Non, le sexe féminin n’est pas un trou béant, une absence, un vide, un manque qui ferait souffrir les femmes : les hommes projettent leur angoisse et l’inscrive dans les signifiants en valence. On sait avec F.Heritier que dans tous les peuples « les oppositions dualistes sont aussi des relations d’ordre, de hiérarchie , l’un de termes est toujours préférable à l’autre, le chaud au froid, le sec à l’humide ou l’inverse … » Nos catégories mentales partent toujours de l’identique et du différent, de la différence des sexes en premier lieu ajoute-t-elle. Donc pour le garçon la première différence, la plus évidente est la différence anatomique entre lui et les filles ; cela devient la base certaine, sans aucun doute, de ses représentations. Sa pensée ne peut sortir de cette catégorisation : tout va être mesuré à l’aulne de « avoir ou pas » un pénis et donc à l’aulne de l’angoisse de castration.Et bien sûr, avec l’évidence première qu’il y a une supériorité à posséder un pénis. C’est avec cette mesure-là que l’homme pense la femme et si celle-ci essaye d’en dire autre chose, elle se fait remettre à sa place car il n’y a pas possibilité de remettre en cause nos premières catégorisations de pensées. Sauf que la fille, même si elle aussi voit de ses yeux la différence anatomique, ne peut, sauf à se penser comme rien, en rester là. La fille est initiée par les femmes à cette première castration anatomique qui n’est pas un manque : la fille porte en elle, sans besoin de le montrer, sans peur de le perdre, le secret de la vie, promesse qui se révélera plus tard dans son corps par l’apparition des seins, des hanches, des règles et de la maternité. La castration ne va pas l’occuper longtemps. La réalisation de ces promesses est beaucoup plus préoccupante et les moyens de leur mise en œuvre aussi. Il faudra bien en passer par l’homme , comment ? La mascarade (Joan Rivière est une femme mais elle ne détient pas plus la vérité que quiconque) n’est pas là pour cacher un vide mais pour prémunir le regard de l’homme contre sa propre angoisse de castration dans sa relation au sexe féminin.
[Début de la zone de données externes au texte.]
F420 biosynthesis, archaea (module M00378, complete in this genome):
1) 5-Amino-6-(1-D-ribitylamino)uracil <=> 5-Amino-5-(4-hydroxybenzyl)-6-(D-ribitylimino)-5,6-dihydrouracil. 5-Amino-6-(1-D-ribitylamino)uracil + L-Tyrosine + S-Adenosyl-L-methionine <=> 5-Amino-5-(4-hydroxybenzyl)-6-(D-ribitylimino)-5,6-dihydrouracil + Iminoglycine + L-Methionine + 5'-Deoxyadenosine (R12161, EC 2.5.1.147). Catalysed by 5-amino-6-(D-ribitylamino)uracil---L-tyrosine 4-hydroxyphenyl transferase: fbiC_1 (MmiEs2_00700).
2) 5-Amino-5-(4-hydroxybenzyl)-6-(D-ribitylimino)-5,6-dihydrouracil <=> 7,8-Didemethyl-8-hydroxy-5-deazariboflavin. 5-Amino-5-(4-hydroxybenzyl)-6-(D-ribitylimino)-5,6-dihydrouracil + S-Adenosyl-L-methionine <=> 7,8-Didemethyl-8-hydroxy-5-deazariboflavin + Ammonia + L-Methionine + 5'-Deoxyadenosine (R12162, EC 4.3.1.32). Catalysed by 7,8-didemethyl-8-hydroxy-5-deazariboflavin synthase: fbiC_2 (MmiEs2_08840).
3) New starting compound: (2S)-2-Phospholactate <=> (2S)-Lactyl-2-diphospho-5'-guanosine. (2S)-2-Phospholactate + GTP <=> (2S)-Lactyl-2-diphospho-5'-guanosine + Diphosphate (R09397, EC 2.7.7.68). Catalysed by 2-phospho-L-lactate/phosphoenolpyruvate guanylyltransferase: fbiD (MmiEs2_09190).
4) (2S)-Lactyl-2-diphospho-5'-guanosine + 7,8-Didemethyl-8-hydroxy-5-deazariboflavin <=> Coenzyme F420-0. 7,8-Didemethyl-8-hydroxy-5-deazariboflavin + (2S)-Lactyl-2-diphospho-5'-guanosine <=> Coenzyme F420-0 + GMP (R09398, EC 2.7.8.28). Catalysed by LPPG:FO 2-phospho-L-lactate transferase: fbiA (MmiEs2_00720).
5) Coenzyme F420-0 <=> Coenzyme F420-1. Coenzyme F420-0 + GTP + L-Glutamate <=> Coenzyme F420-1 + GDP + Orthophosphate (R09399, EC 6.3.2.31). Catalysed by coenzyme F420-0:L-glutamate ligase / coenzyme F420-1:gamma-L-glutamate ligase: fbiB_2 (MmiEs2_14490).
6) Coenzyme F420-1 <=> Coenzyme F420. Coenzyme F420-1 + GTP + L-Glutamate <=> Coenzyme F420 + GDP + Orthophosphate (R09400, EC 6.3.2.34). Catalysed by coenzyme F420-0:L-glutamate ligase / coenzyme F420-1:gamma-L-glutamate ligase: fbiB_2.

Coenzyme F430 biosynthesis, sirohydrochlorin => coenzyme F430 (module M00836, complete in this genome):
1) Sirohydrochlorin <=> Nickel-sirohydrochlorin. Sirohydrochlorin + Nickel(2+) <=> Nickel-sirohydrochlorin + 2 H+ (R11626, EC 4.99.1.11). Catalysed by sirohydrochlorin cobalto/nickelchelatase: MmiEs2_09210.
2) Nickel-sirohydrochlorin <=> Nickel-sirohydrochlorin a,c-diamide. Nickel-sirohydrochlorin + 2 ATP + 2 L-Glutamine + 2 H2O <=> Nickel-sirohydrochlorin a,c-diamide + 2 ADP + 2 L-Glutamate + 2 Orthophosphate (R11627, EC 6.3.5.12). Catalysed by Ni-sirohydrochlorin a,c-diamide synthase: cbiA_1 (MmiEs2_02350).
3) Nickel-sirohydrochlorin a,c-diamide <=> 15,17(3)-Seco-F430-17(3)-acid. ATP + Nickel-sirohydrochlorin a,c-diamide + 3 Reduced acceptor + H2O <=> ADP + Orthophosphate + 15,17(3)-Seco-F430-17(3)-acid + 3 Acceptor (R11628, EC 6.3.3.7). Catalysed by Ni-sirohydrochlorin a,c-diamide reductive cyclase subunit CfbC: nifH1 (MmiEs2_02360); Ni-sirohydrochlorin a,c-diamide reductive cyclase subunit CfbD: MmiEs2_02370.
4) 15,17(3)-Seco-F430-17(3)-acid <=> Coenzyme F430. 15,17(3)-Seco-F430-17(3)-acid + ATP <=> Coenzyme F430 + ADP + Orthophosphate (R11629, EC 6.4.1.9). Catalysed by coenzyme F430 synthetase: murD (MmiEs2_02380).

Pentose phosphate pathway, archaea, fructose-6P => ribose-5P (module M00580, complete in this genome):
1) D-Fructose 6-phosphate <=> D-arabino-Hex-3-ulose 6-phosphate. D-arabino-Hex-3-ulose 6-phosphate <=> D-Fructose 6-phosphate (R05339, EC 5.3.1.27). Catalysed by 6-phospho-3-hexuloisomerase: hxlB (MmiEs2_06360); 3-hexulose-6-phosphate synthase / 6-phospho-3-hexuloisomerase: rraA (MmiEs2_03010).
2) D-arabino-Hex-3-ulose 6-phosphate <=> D-Ribulose 5-phosphate. D-Ribulose 5-phosphate + Formaldehyde <=> D-arabino-Hex-3-ulose 6-phosphate (R05338, EC 4.1.2.43). Catalysed by bifunctional enzyme Fae/Hps: ulaD (MmiEs2_13960); 3-hexulose-6-phosphate synthase / 6-phospho-3-hexuloisomerase: rraA.
3) D-Ribulose 5-phosphate <=> D-Ribose 5-phosphate. D-Ribose 5-phosphate <=> D-Ribulose 5-phosphate (R01056, EC 5.3.1.6). Catalysed by ribose 5-phosphate isomerase A: rpiA (MmiEs2_13180).

Methanogenesis, CO2 => methane (module M00567, partly present):
1) CO2 <=> Formylmethanofuran. Formylmethanofuran + 2 Oxidized ferredoxin + H2O <=> Methanofuran + 2 Reduced ferredoxin + CO2 + 2 H+ (R03015, EC 1.2.7.12). Catalysed by formylmethanofuran dehydrogenase subunit E: MmiEs2_14820.
2) Formylmethanofuran <=> 5-Formyl-5,6,7,8-tetrahydromethanopterin. Reaction R03390. No gene of this genome is placed on this step.
3) 5-Formyl-5,6,7,8-tetrahydromethanopterin <=> 5,10-Methenyltetrahydromethanopterin. Reaction R03464. No gene of this genome is placed on this step.
4) 5,10-Methenyltetrahydromethanopterin => 5,10-Methylenetetrahydromethanopterin. Reaction R04456 or R04455. No gene of this genome is placed on this step.
5) 5,10-Methylenetetrahydromethanopterin <=> 5-Methyl-5,6,7,8-tetrahydromethanopterin. 5,10-Methylenetetrahydromethanopterin + Reduced coenzyme F420 <=> 5-Methyl-5,6,7,8-tetrahydromethanopterin + Coenzyme F420 (R04464, EC 1.5.98.2). Catalysed by 5,10-methylenetetrahydromethanopterin reductase: fgd1 (MmiEs2_08170).
6) 5-Methyl-5,6,7,8-tetrahydromethanopterin + Coenzyme M => 2-(Methylthio)ethanesulfonate. Reaction R04347 (MmiEs2_15100, MmiEs2_15110, MmiEs2_15120, MmiEs2_15130, MmiEs2_15140, MmiEs2_15090, MmiEs2_15080, mtgA), as in step 4 of module M00357.
7) 2-(Methylthio)ethanesulfonate + Coenzyme B <=> Methane + Coenzyme M 7-mercaptoheptanoylthreonine-phosphate heterodisulfide. Reaction R04541 (MmiEs2_15770, MmiEs2_15730, MmiEs2_15760), as in step 5 of module M00357.
8) Coenzyme M 7-mercaptoheptanoylthreonine-phosphate heterodisulfide <=> Coenzyme B + Coenzyme M. Reaction R11931 (ndhI, sdhE, MmiEs2_04310), as in step 6 of module M00357. Alternatively: Reaction R04540 (fadF_1, MmiEs2_03520), as in step 6 of module M00357. Alternatively: Reaction R11928 (ndhI, sdhE, MmiEs2_04310), as in step 6 of module M00357. Alternatively: Reaction R11943 (ndhI, sdhE, MmiEs2_04310, MmiEs2_04340), as in step 6 of module M00357. Alternatively: Reaction R11944 (MmiEs2_04350, ndhI, sdhE, MmiEs2_04310, MmiEs2_04340, MmiEs2_04360), as in step 6 of module M00357.

Further reactions:
- Fumarate <=> (S)-Malate. (S)-Malate <=> Fumarate + H2O (R01082, EC 4.2.1.2). Catalysed by fumarate hydratase subunit alpha: ttdA (MmiEs2_09250); fumarate hydratase subunit beta: ttdB (MmiEs2_09260).
- Acetoacetyl-CoA <=> Acetyl-CoA. 2 Acetyl-CoA <=> CoA + Acetoacetyl-CoA (R00238, EC 2.3.1.9). Catalysed by acetyl-CoA C-acetyltransferase: MmiEs2_11640.
- Acetyl-CoA <=> Pyruvate. 2 Reduced ferredoxin + Acetyl-CoA + CO2 + 2 H+ <=> 2 Oxidized ferredoxin + Pyruvate + CoA (R01196, EC 1.2.7.1). Catalysed by pyruvate ferredoxin oxidoreductase alpha subunit: padG (MmiEs2_15270); pyruvate ferredoxin oxidoreductase beta subunit: MmiEs2_15260; pyruvate ferredoxin oxidoreductase delta subunit: porD (MmiEs2_15280); pyruvate ferredoxin oxidoreductase gamma subunit: padE (MmiEs2_15290).
- Pyruvate <=> Phosphoenolpyruvate. ATP + Pyruvate + Orthophosphate <=> AMP + Phosphoenolpyruvate + Diphosphate (R00206, EC 2.7.9.1). Catalysed by pyruvate, orthophosphate dikinase: ppdK (MmiEs2_08790).
- Pyruvate <=> Oxaloacetate. ATP + Pyruvate + HCO3- <=> ADP + Orthophosphate + Oxaloacetate (R00344, EC 6.4.1.1). Catalysed by pyruvate carboxylase subunit A: accC (MmiEs2_00530); pyruvate carboxylase subunit B: oadA (MmiEs2_00520).
- Oxaloacetate + Acetyl-CoA <=> Citrate. Citrate + CoA <=> Acetyl-CoA + H2O + Oxaloacetate (R00351, EC 2.3.3.1). Catalysed by citrate synthase: MmiEs2_14830.
- 2-Oxoglutarate <=> L-Glutamate. L-Glutamate + NADP+ + H2O <=> 2-Oxoglutarate + Ammonia + NADPH + H+ (R00248, EC 1.4.1.13, 1.4.1.4). Catalysed by glutamate dehydrogenase (NADP+): gdh (MmiEs2_12310); glutamate synthase (NADPH) small chain: gltD (MmiEs2_07800).
AGORA2 Cutibacterium acnes SK137: Vitamin B6 metabolism
Organism: Cutibacterium acnes SK137
10 reactions and 14 genes.

1. Erythrose 4-phosphate dehydrogenase (E4PD), EC 1.2.1.72
   D-Erythrose 4-phosphate + H2O + NAD+ ⇌ 4-Phospho-D-erythronate + 2 H+ + NADH  (cytosol)
   Genes: 553199.9.869.peg

2. Erythronate 4-phosphate (4per) dehydrogenase (PERD), EC 1.1.1.290
   4-Phospho-D-erythronate + NAD+ ⇌ H+ + NADH + 2-Oxo-3-hydroxy-4-phosphobutanoate  (cytosol)
   Genes: 553199.9.1320_4.peg or 553199.9.2276_4.peg

3. O-Phospho-4-hydroxy-L-threonine:2-oxoglutarate aminotransferase (OHPBAT), EC 2.6.1.52
   L-glutamate + 2-Oxo-3-hydroxy-4-phosphobutanoate ⇌ 2-Oxoglutarate + O-Phospho-4-hydroxy-L-threonine  (cytosol)
   Genes: 553199.9.525.peg

4. 4-Hydroxy-L-threonine synthase (4HTHRS), EC 4.2.3.1
   H2O + O-Phospho-4-hydroxy-L-threonine → 4-Hydroxy-L-threonine + phosphate  (cytosol)
   Genes: WP_002518907.1 or HMPREF0675_RS06425

5. Pyridoxine biosynthesis glutamine amidotransferase (PLPS), EC 2.4.2.-
   Glyceraldehyde 3-phosphate + L-glutamine + D-ribulose 5-phosphate(2-) → L-glutamate + 3 H2O + H+ + phosphate + Pyridoxal 5-phosphate  (cytosol)
   Genes: HMPREF0675_RS04960 or HMPREF0675_RS04955

6. Pyridoxamine Kinase (PYDAMK), EC 2.7.1.35
   ATP + Pyridoxamine → ADP + H+ + Pyridoxamine 5-phosphate  (cytosol)
   Genes: (WP_002520548.1 or HMPREF0675_RS06270) or (HMPREF0675_RS06420 or WP_002517688.1)

7. Pyridoxamine 5-Phosphate Oxidase (PYAM5POr), EC 1.4.3.5
   H2O + O2 + Pyridoxamine 5-phosphate → Hydrogen peroxide + Ammonium + Pyridoxal 5-phosphate  (cytosol)
   Genes: WP_002514275.1

8. Pyridoxal Kinase (PYDXK), EC 2.7.1.35
   ATP + Pyridoxal → ADP + H+ + Pyridoxal 5-phosphate  (cytosol)
   Genes: 553199.9.1729_12.peg

9. Pyridoxine Kinase (PYDXNK), EC 2.7.1.35
   ATP + Pyridoxine → ADP + H+ + Pyridoxine 5-phosphate  (cytosol)
   Genes: (WP_002520548.1 or HMPREF0675_RS06270) or (HMPREF0675_RS06420 or WP_002517688.1)

10. pyridoxine 5-phosphate oxidase (anaerboic (PDX5PO2), EC 1.4.3.5
   NAD+ + Pyridoxine 5-phosphate → H+ + NADH + Pyridoxal 5-phosphate  (cytosol)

La femme ne se pense pas vide ; elle sait que là où l’homme voit du vide (qu’il veut remplir de son sexe, de sa semence) il rencontre sa propre angoisse de castration qui pourrait le faire fuir; donc comment ne pas le faire fuir mais au contraire l’attirer ? Comment masquer ce que l’homme voit comme vide ? Comment masquer la puissance des femmes, la puissance de donner la vie ?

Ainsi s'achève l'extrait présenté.